● Aim of the task
Below are entries. Reproduce exactly the lines between the line holding "AGORA2 Klebsiella pneumoniae" and the line holding "2-Acyl-1-(1-alkenyl)-sn-glycero-3-phosphate hydrolase |", inclusive, and only those.

■ ■ ■ ■ ■

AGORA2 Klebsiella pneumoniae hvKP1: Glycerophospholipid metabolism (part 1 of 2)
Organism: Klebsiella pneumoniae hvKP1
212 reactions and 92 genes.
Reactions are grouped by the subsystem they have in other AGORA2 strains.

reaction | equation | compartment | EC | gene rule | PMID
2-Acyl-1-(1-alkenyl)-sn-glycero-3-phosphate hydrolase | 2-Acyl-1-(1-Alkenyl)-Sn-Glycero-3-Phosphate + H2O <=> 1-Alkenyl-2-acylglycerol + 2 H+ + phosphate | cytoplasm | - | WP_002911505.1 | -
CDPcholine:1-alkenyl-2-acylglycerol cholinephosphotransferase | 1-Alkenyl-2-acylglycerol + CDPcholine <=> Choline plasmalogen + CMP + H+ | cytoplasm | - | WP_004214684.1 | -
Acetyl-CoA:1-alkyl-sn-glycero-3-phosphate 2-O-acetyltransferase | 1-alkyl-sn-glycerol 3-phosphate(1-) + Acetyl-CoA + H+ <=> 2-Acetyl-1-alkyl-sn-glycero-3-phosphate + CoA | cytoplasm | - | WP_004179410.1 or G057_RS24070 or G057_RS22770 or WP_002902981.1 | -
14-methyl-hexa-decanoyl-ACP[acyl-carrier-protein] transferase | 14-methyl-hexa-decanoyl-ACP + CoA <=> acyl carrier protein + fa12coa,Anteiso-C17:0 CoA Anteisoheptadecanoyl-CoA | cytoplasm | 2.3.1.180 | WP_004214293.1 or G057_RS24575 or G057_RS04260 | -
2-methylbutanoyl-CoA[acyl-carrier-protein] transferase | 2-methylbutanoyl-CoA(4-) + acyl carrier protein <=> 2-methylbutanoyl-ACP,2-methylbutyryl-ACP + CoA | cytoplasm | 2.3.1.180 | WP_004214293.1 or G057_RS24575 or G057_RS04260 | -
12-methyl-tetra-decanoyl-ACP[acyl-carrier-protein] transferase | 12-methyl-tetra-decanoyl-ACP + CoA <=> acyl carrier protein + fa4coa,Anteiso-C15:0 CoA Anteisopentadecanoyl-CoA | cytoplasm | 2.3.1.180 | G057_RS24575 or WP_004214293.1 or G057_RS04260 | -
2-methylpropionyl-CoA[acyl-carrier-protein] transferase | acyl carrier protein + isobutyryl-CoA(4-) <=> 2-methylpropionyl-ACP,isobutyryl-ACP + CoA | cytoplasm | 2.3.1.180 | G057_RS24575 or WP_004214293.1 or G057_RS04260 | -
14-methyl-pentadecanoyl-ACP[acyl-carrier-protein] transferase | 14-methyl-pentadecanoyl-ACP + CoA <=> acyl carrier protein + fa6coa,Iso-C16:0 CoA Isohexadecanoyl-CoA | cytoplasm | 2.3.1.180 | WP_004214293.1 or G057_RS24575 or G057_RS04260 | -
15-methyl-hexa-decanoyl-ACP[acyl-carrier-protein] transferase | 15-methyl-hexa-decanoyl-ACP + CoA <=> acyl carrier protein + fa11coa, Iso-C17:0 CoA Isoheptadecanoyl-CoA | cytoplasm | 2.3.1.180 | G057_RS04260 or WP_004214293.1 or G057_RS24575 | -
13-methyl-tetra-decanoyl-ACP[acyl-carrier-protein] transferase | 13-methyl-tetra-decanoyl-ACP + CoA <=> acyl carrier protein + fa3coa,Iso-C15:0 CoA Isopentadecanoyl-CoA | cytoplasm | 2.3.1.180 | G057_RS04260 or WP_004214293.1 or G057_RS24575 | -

■ ■ ■ ■ ■

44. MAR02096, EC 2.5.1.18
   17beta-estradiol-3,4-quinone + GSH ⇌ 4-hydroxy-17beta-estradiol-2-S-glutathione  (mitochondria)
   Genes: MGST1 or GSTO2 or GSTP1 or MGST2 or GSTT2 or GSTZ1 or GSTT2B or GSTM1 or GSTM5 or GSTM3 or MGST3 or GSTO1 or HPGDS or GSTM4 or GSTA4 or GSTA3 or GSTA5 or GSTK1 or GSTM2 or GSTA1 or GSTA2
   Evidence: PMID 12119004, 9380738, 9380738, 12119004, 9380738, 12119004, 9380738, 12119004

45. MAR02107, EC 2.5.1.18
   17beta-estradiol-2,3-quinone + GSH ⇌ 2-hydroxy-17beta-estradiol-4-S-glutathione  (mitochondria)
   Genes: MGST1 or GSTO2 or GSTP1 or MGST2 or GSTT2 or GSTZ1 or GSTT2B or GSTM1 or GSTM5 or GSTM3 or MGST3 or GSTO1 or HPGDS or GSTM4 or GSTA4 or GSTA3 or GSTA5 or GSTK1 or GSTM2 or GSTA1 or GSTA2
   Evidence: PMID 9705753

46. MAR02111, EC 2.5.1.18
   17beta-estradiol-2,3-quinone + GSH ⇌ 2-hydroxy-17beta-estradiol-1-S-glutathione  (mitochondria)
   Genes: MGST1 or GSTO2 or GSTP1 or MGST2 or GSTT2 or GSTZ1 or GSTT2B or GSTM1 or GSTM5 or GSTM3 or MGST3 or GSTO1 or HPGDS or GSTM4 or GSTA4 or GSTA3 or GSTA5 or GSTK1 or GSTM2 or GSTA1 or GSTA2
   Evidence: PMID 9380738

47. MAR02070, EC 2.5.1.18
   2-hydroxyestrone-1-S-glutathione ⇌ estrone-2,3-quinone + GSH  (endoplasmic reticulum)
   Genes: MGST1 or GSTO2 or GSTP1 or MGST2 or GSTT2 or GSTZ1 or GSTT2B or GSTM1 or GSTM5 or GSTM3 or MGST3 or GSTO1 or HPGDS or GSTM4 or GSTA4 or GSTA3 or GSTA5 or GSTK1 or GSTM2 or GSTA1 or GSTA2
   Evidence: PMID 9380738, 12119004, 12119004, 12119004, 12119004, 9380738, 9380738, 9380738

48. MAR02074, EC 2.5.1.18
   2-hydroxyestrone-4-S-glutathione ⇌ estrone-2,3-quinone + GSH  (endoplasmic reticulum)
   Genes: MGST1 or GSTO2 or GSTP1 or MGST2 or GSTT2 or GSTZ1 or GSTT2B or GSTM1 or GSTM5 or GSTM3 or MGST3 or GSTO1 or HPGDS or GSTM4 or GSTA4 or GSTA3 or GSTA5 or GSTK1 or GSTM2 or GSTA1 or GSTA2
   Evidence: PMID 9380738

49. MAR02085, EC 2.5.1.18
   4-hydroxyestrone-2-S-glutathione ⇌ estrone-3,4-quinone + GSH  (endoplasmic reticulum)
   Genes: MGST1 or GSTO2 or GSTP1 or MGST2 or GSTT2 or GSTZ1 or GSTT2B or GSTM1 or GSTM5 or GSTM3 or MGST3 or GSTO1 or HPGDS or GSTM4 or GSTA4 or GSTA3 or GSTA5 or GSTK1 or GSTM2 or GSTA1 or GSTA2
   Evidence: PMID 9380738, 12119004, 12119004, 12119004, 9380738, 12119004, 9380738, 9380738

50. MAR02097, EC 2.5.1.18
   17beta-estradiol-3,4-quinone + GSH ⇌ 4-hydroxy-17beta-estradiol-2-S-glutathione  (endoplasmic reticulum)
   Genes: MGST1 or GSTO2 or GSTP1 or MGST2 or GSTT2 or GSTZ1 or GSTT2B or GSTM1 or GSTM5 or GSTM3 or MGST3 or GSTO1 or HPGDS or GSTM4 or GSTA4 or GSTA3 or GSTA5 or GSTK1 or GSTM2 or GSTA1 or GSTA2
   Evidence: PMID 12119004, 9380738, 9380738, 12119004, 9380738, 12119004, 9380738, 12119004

■ ■ ■ ■ ■

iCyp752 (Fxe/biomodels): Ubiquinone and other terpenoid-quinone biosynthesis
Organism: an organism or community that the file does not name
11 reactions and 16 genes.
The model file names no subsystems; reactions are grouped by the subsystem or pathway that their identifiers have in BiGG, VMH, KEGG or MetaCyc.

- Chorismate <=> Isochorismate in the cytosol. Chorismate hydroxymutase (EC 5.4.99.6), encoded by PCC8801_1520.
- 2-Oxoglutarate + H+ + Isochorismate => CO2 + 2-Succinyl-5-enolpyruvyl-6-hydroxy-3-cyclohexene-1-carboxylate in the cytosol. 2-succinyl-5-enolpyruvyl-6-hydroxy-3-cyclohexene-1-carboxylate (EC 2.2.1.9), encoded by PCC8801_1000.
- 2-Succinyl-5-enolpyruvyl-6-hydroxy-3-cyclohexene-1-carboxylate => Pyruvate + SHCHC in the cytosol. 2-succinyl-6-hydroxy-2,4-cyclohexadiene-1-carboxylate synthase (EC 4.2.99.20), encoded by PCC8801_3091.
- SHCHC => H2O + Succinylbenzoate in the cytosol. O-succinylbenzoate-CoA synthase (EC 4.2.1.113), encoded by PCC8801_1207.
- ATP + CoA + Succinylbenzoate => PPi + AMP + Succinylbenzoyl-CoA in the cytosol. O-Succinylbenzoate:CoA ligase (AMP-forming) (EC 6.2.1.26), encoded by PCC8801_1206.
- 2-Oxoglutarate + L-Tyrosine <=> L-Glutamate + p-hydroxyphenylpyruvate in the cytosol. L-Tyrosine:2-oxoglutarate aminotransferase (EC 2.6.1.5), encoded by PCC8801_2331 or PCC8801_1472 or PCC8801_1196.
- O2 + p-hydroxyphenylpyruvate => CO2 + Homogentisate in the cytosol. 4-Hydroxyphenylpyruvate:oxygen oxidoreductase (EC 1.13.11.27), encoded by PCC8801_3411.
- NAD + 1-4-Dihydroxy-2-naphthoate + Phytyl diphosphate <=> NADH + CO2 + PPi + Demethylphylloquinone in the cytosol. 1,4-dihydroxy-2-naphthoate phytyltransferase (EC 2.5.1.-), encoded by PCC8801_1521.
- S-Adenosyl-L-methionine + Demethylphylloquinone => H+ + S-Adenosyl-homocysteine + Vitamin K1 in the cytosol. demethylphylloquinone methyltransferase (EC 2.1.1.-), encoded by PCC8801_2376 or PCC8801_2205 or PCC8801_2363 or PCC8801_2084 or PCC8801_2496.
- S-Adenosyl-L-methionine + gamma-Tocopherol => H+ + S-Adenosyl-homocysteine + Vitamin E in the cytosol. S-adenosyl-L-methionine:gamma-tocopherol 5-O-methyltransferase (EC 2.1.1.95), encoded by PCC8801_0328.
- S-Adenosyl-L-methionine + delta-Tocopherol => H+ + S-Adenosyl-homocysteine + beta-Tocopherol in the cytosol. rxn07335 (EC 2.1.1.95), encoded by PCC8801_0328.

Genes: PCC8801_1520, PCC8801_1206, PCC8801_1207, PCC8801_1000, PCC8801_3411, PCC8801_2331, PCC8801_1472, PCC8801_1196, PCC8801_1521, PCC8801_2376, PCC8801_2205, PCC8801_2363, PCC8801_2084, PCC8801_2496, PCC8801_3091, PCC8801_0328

■ ■ ■ ■ ■

● Problem solution
AGORA2 Klebsiella pneumoniae hvKP1: Glycerophospholipid metabolism (part 1 of 2)
Organism: Klebsiella pneumoniae hvKP1
212 reactions and 92 genes.
Reactions are grouped by the subsystem they have in other AGORA2 strains.

reaction | equation | compartment | EC | gene rule | PMID
2-Acyl-1-(1-alkenyl)-sn-glycero-3-phosphate hydrolase | 2-Acyl-1-(1-Alkenyl)-Sn-Glycero-3-Phosphate + H2O <=> 1-Alkenyl-2-acylglycerol + 2 H+ + phosphate | cytoplasm | - | WP_002911505.1 | -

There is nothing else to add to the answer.